For breakfast we like to poach eggs in salsa.

post #12 of 16
Quote:
Originally Posted by Cerise View Post
 

I would stay away from the bottled/jarred products, and make it fresh, i.e. pico with fresh tomatoes, avocado, mango, strawberries or watermelon.  Add cilantro and fresh lime juice & red onion.   Serve over seafood or fish tacos.
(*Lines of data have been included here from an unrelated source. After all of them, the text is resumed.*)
Clusters of the STRING functional association network
Organism: Alteromonas macleodii

Mixed, incl. Short-chain dehydrogenase/reductase, conserved site, and Actin binding: glpR, AMN10677.1, AMN10678.1, AMN10679.1, AMN10680.1, AMN10681.1, AMN11559.1, AMN11560.1, AMN11637.1, AMN11766.1, yhbY, AMN11825.1, AMN11859.1, AMN12079.1, AMN12080.1, AMN12081.1, AMN12082.1, AMN12084.1, AMN12294.1, AMN12310.1, AMN12311.1, AMN12312.1, AMN12801.1, AMN12986.1, AMN13168.1, AMN13169.1
Mixed, incl. Short-chain dehydrogenase/reductase, conserved site, and RNA capping: glpR, AMN11637.1, AMN11766.1, yhbY, AMN11825.1, AMN11859.1, AMN12079.1, AMN12080.1, AMN12081.1, AMN12082.1, AMN12084.1, AMN12801.1, AMN13168.1, AMN13169.1
Mixed, incl. DeoR-type HTH domain, and Sulfuric ester hydrolase activity: glpR, AMN11637.1, AMN11825.1, AMN11859.1, AMN12801.1, AMN13168.1, AMN13169.1
DJ-1/PfpI family, and Short-chain dehydrogenase/reductase, conserved site: AMN12079.1, AMN12080.1, AMN12081.1, AMN12082.1, AMN12084.1
Mixed, incl. Actin binding, and Enolase-like, N-terminal: AMN10677.1, AMN10678.1, AMN10679.1, AMN10680.1, AMN10681.1
Mixed, incl. STAS domain, and Formate/nitrite transporter: AMN10132.1, AMN10656.1, AMN11063.1, AMN11064.1, cynS, AMN11411.1, AMN11412.1
Mixed, incl. Synthesis and degradation of ketone bodies, and NAD kinase: AMN11351.1, AMN11352.1, AMN11353.1, AMN11354.1, AMN13813.1, AMN11897.1, AMN11898.1, AMN13851.1, AMN12317.1, AMN13853.1, AMN12319.1, epmC, AMN12322.1, AMN12323.1
Mixed, incl. NAD kinase, and Aspartic peptidase, active site: AMN13853.1, AMN12319.1, epmC, AMN12322.1, AMN12323.1
Mixed, incl. Coenzyme A transferase, and Gluconate transporter: AMN11351.1, AMN11352.1, AMN11353.1, AMN11354.1, AMN11897.1, AMN11898.1
Mixed, incl. Allosteric enzyme, and Peptidase M50: pyrH, frr, uppS, AMN10969.1, rseP
Mostly uncharacterized, incl. Ligase activity, forming nitrogen-metal bonds, and Regulation of cell cycle: AMN10118.1, AMN10313.1, AMN10314.1, RdgC, AMN13751.1, AMN13752.1, AMN10961.1, AMN11149.1, AMN11150.1, AMN11151.1, AMN11199.1, AMN11200.1, AMN11201.1, AMN11202.1, AMN11203.1, AMN11204.1, AMN11205.1, AMN11206.1, AMN11207.1, tmpT, AMN11575.1, AMN11814.1, AMN13823.1, AMN12114.1, AMN12115.1, AMN13830.1, minE, minD, minC, AMN12866.1, azu, AMN12868.1, AMN12933.1, AMN12981.1, AMN13439.1, AMN13646.1, AMN13647.1
Mostly uncharacterized, incl. Ligase activity, forming nitrogen-metal bonds, and Sigma factor activity: AMN10118.1, AMN11149.1, AMN11150.1, AMN11151.1, AMN11199.1, AMN11200.1, AMN11201.1, AMN11202.1, AMN11203.1, AMN11204.1, AMN11205.1, AMN11206.1, AMN11207.1, tmpT, AMN11814.1, AMN13823.1, AMN12114.1, AMN12115.1, AMN12933.1, AMN12981.1, AMN13646.1, AMN13647.1
Mixed, incl. Ligase activity, forming nitrogen-metal bonds, and ATPase, AAA-3: AMN10118.1, AMN11199.1, AMN11200.1, AMN11201.1, AMN11202.1, AMN11203.1, AMN11204.1, AMN11205.1, AMN11206.1, AMN11207.1, tmpT
Mixed, incl. Ligase activity, forming nitrogen-metal bonds, and ATPase, AAA-3: AMN11202.1, AMN11203.1, AMN11204.1, AMN11205.1, AMN11206.1, AMN11207.1
Mixed, incl. SEC-C motif, and Lipid phosphatase activity: AMN13823.1, AMN12114.1, AMN12115.1, AMN12933.1, AMN12981.1
Mixed, incl. Regulation of cell cycle, and Oligoribonuclease: AMN10313.1, AMN10314.1, RdgC, AMN13751.1, AMN13752.1, AMN10961.1, AMN11575.1, AMN13830.1, minE, minD, minC, AMN12866.1, azu, AMN12868.1, AMN13439.1
Mixed, incl. Regulation of cell cycle, and ATP binding protein MinD/FleN: minE, minD, minC, AMN12866.1, azu, AMN12868.1
Mixed, incl. Oligoribonuclease, and Pseudouridine synthase, RluA-like, conserved site: AMN10313.1, AMN10314.1, RdgC, AMN13751.1, AMN13752.1, AMN10961.1, AMN11575.1
Mixed, incl. TonB-dependent Receptor Plug Domain, and Flavin-dependent halogenase: AMN10282.1, AMN10623.1, AMN11067.1, AMN11094.1, AMN11135.1, AMN11159.1, AMN11160.1, AMN11161.1, AMN11162.1, AMN11579.1, AMN11580.1, AMN11849.1, AMN11850.1, AMN12119.1, AMN12223.1, AMN12579.1, AMN12582.1, AMN12583.1, AMN12675.1, AMN12680.1, AMN13884.1, AMN12681.1, AMN12741.1, AMN12957.1, AMN12958.1, AMN12959.1, AMN12960.1, AMN12980.1, AMN13166.1, AMN13429.1, AMN13934.1, AMN13431.1, AMN13433.1, AMN13477.1, AMN13478.1, AMN13479.1, AMN13480.1, AMN13485.1, AMN13486.1, AMN13487.1, AMN13636.1, AMN13637.1, AMN13638.1
Flavin-dependent halogenase, and Bacterial TonB-dependent receptor: AMN10282.1, AMN10623.1, AMN11162.1, AMN11579.1, AMN11580.1, AMN11849.1, AMN11850.1, AMN12223.1, AMN12579.1, AMN12582.1, AMN12583.1, AMN12675.1, AMN13884.1, AMN12681.1, AMN12741.1, AMN13477.1, AMN13478.1, AMN13479.1, AMN13480.1, AMN13636.1, AMN13637.1, AMN13638.1
Methyltransferase HemK-like, and Peptide chain release factor: prmB, ychF, pth, prfA, prmC
Flavin-dependent halogenase, and Bacterial TonB-dependent receptor: AMN10282.1, AMN10623.1, AMN11849.1, AMN11850.1, AMN12582.1, AMN12583.1, AMN12741.1, AMN13477.1, AMN13478.1, AMN13479.1, AMN13480.1, AMN13636.1, AMN13637.1, AMN13638.1
Flavin-dependent halogenase, and SapC: AMN12582.1, AMN12583.1, AMN12741.1, AMN13636.1, AMN13637.1, AMN13638.1
Mixed, incl. Carbohydrate-binding-like fold, and Secretin/TonB, short N-terminal domain: AMN11162.1, AMN11579.1, AMN11580.1, AMN12223.1, AMN12579.1
Mixed, incl. Domain of unknown function (DUF4974), and TonB-dependent receptor, conserved site: AMN11067.1, AMN11094.1, AMN11135.1, AMN11159.1, AMN11160.1, AMN11161.1, AMN12119.1, AMN12680.1, AMN12980.1, AMN13166.1, AMN13485.1, AMN13486.1, AMN13487.1
Domain of unknown function (DUF4974), and RNA polymerase sigma-70 like: AMN11159.1, AMN11160.1, AMN11161.1, AMN13485.1, AMN13486.1, AMN13487.1
Mixed, incl. Carboxypeptidase regulatory-like domain, and TonB-dependent receptor, conserved site: AMN11094.1, AMN12119.1, AMN12680.1, AMN12980.1, AMN13166.1
Mixed, incl. Iron ion transmembrane transport, and MotA/TolQ/ExbB proton channel: AMN10143.1, AMN10496.1, AMN10646.1, AMN10704.1, AMN10705.1, AMN10706.1, AMN10707.1, AMN10708.1, AMN10709.1, AMN10710.1, AMN10711.1, AMN10800.1, AMN11095.1, AMN11101.1, AMN11102.1, AMN11103.1, AMN11104.1, AMN11105.1, AMN13757.1, AMN11139.1, AMN11172.1, AMN11188.1, AMN13772.1, AMN13778.1, AMN11633.1, AMN11653.1, AMN11810.1, AMN11848.1, AMN11990.1, AMN12085.1, AMN12141.1, AMN12378.1, AMN12828.1, AMN12927.1, AMN13029.1, AMN13038.1, AMN13057.1, AMN13090.1, AMN13197.1, AMN13286.1, AMN13409.1, AMN13529.1
Mixed, incl. Iron ion transport, and MotA/TolQ/ExbB proton channel: AMN10143.1, AMN10496.1, AMN10646.1, AMN10704.1, AMN10705.1, AMN10706.1, AMN10707.1, AMN10708.1, AMN10709.1, AMN10710.1, AMN10711.1, AMN11095.1, AMN11101.1, AMN11102.1, AMN11103.1, AMN11104.1, AMN11105.1, AMN13757.1, AMN11172.1, AMN11188.1, AMN13778.1, AMN11633.1, AMN11810.1, AMN11848.1, AMN11990.1, AMN12085.1, AMN12141.1, AMN12378.1, AMN12828.1, AMN12927.1, AMN13029.1, AMN13038.1, AMN13057.1, AMN13090.1, AMN13197.1, AMN13286.1, AMN13529.1
Iron ion transmembrane transport, and PA domain: AMN10143.1, AMN10496.1, AMN10646.1, AMN11095.1, AMN11172.1, AMN11188.1, AMN13778.1, AMN11633.1, AMN11848.1, AMN11990.1, AMN12085.1, AMN12141.1, AMN12378.1, AMN12828.1, AMN13038.1, AMN13057.1, AMN13090.1, AMN13197.1, AMN13286.1, AMN13529.1
Iron ion transmembrane transport, and Carboxypeptidase regulatory-like domain: AMN10496.1, AMN10646.1, AMN11095.1, AMN13778.1, AMN11848.1, AMN12085.1, AMN12141.1, AMN12378.1, AMN12828.1, AMN13057.1, AMN13090.1, AMN13197.1, AMN13286.1, AMN13529.1
Mixed, incl. Carboxypeptidase regulatory-like domain, and Ferric iron transmembrane transporter activity: AMN10496.1, AMN11095.1, AMN13057.1, AMN13090.1, AMN13197.1, AMN13529.1
PA domain, and Dipeptidylpeptidase IV, N-terminal domain: AMN10143.1, AMN11172.1, AMN11188.1, AMN11633.1, AMN11990.1, AMN13038.1
Protein transport, and Uncharacterised conserved protein UCP028069: AMN10704.1, AMN10705.1, AMN10706.1, AMN10707.1, AMN10708.1, AMN10709.1, AMN10710.1, AMN10711.1, AMN11101.1, AMN11102.1, AMN11103.1, AMN11104.1, AMN11105.1, AMN13757.1, AMN13029.1
Mixed, incl. MotA/TolQ/ExbB proton channel, and Tetratricopeptide repeat: AMN10706.1, AMN10707.1, AMN10708.1, AMN10709.1, AMN10710.1, AMN10711.1
Mixed, incl. Protein of unknown function (DUF3450), and Putative MotA/TolQ/ExbB family protein: AMN11101.1, AMN11102.1, AMN11103.1, AMN11104.1, AMN11105.1
Mixed, incl. RNA catabolic process, and Pseudouridine synthesis: ysxC, hrpB, rhlB, obgE, truD, AMN10614.1, deaD, AMN13721.1, AMN11106.1, AMN11145.1, AMN11390.1, hrpA, rne, AMN11614.1, pnp, AMN11890.1, AMN11896.1, AMN11904.1, rpsA, rnd, AMN12403.1, rluD, ylqF, AMN12591.1, rhlE, rlmB, rnr, nnrD, rph
Iron ion transmembrane transport: AMN10800.1, AMN11139.1, AMN13772.1, AMN11653.1, AMN13409.1
Mixed, incl. Fibronectin type III, and DNA replication initiation: AMN11719.1, AMN11720.1, AMN13207.1, AMN13619.1, AMN13620.1
Mixed, incl. Starch binding, and Protein of unknown function DUF4198: AMN10179.1, AMN13291.1, AMN13292.1, AMN13293.1, AMN13294.1, AMN13927.1, AMN13295.1, AMN13296.1, AMN13297.1, AMN13298.1, AMN13299.1, AMN13300.1, AMN13301.1, AMN13302.1, AMN13304.1, AMN13305.1, AMN13481.1, AMN13482.1, AMN13483.1, AMN13484.1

Couldn't agree more, having that mix over tacos can make or break it.

post #13 of 16

Bottle or jarred products must be "canned."  By definition that means bringing them to a temperature of at least 240 deg F which changes the nature of many ingredients, including tomato based ingredients.  It can actually hve a positive effect on some ingredients, including many of those based on hot or spicy flavorings.

 

TRIVIA:  The word "salsa"  is both an Italian and a Spanish word and in both cases it simply means "sauce."  No tomatoes, not hot pepppers are required.  It applies equally to pan sauce, hollandaise, bernaise, salsa verde etc..  

post #14 of 16
Quote:
Originally Posted by jlh2003 View Post

Atop some grilled fish marinaded in Italian dressing, with some poached shrimp

Just curious....won't the acid in a vinaigrette (Italian dressing) cook the fish past cerviche and into mush?
The cotton farmer (hubs #2) ruined a few lbs of gorgeous shrimp, just off the boat, with this treatment.
I tried my best and managed to gag a couple down but that was it lol.
Did he just leave it sitting too long?

mimi
post #15 of 16
Quote:
Originally Posted by flipflopgirl View Post

Just curious....won't the acid in a vinaigrette (Italian dressing) cook the fish past cerviche and into mush?
The cotton farmer (hubs #2) ruined a few lbs of gorgeous shrimp, just off the boat, with this treatment.
I tried my best and managed to gag a couple down but that was it lol.
Did he just leave it sitting too long?

mimi

My guess would be yes he left it sitting to long, when I do it its more of a coating, I only let it sit 5-10mins at most 15-20 in the Italian dressing.
post #16 of 16
Thanks.
Just one of many reasons I switched the farmer out for the fisherman lol.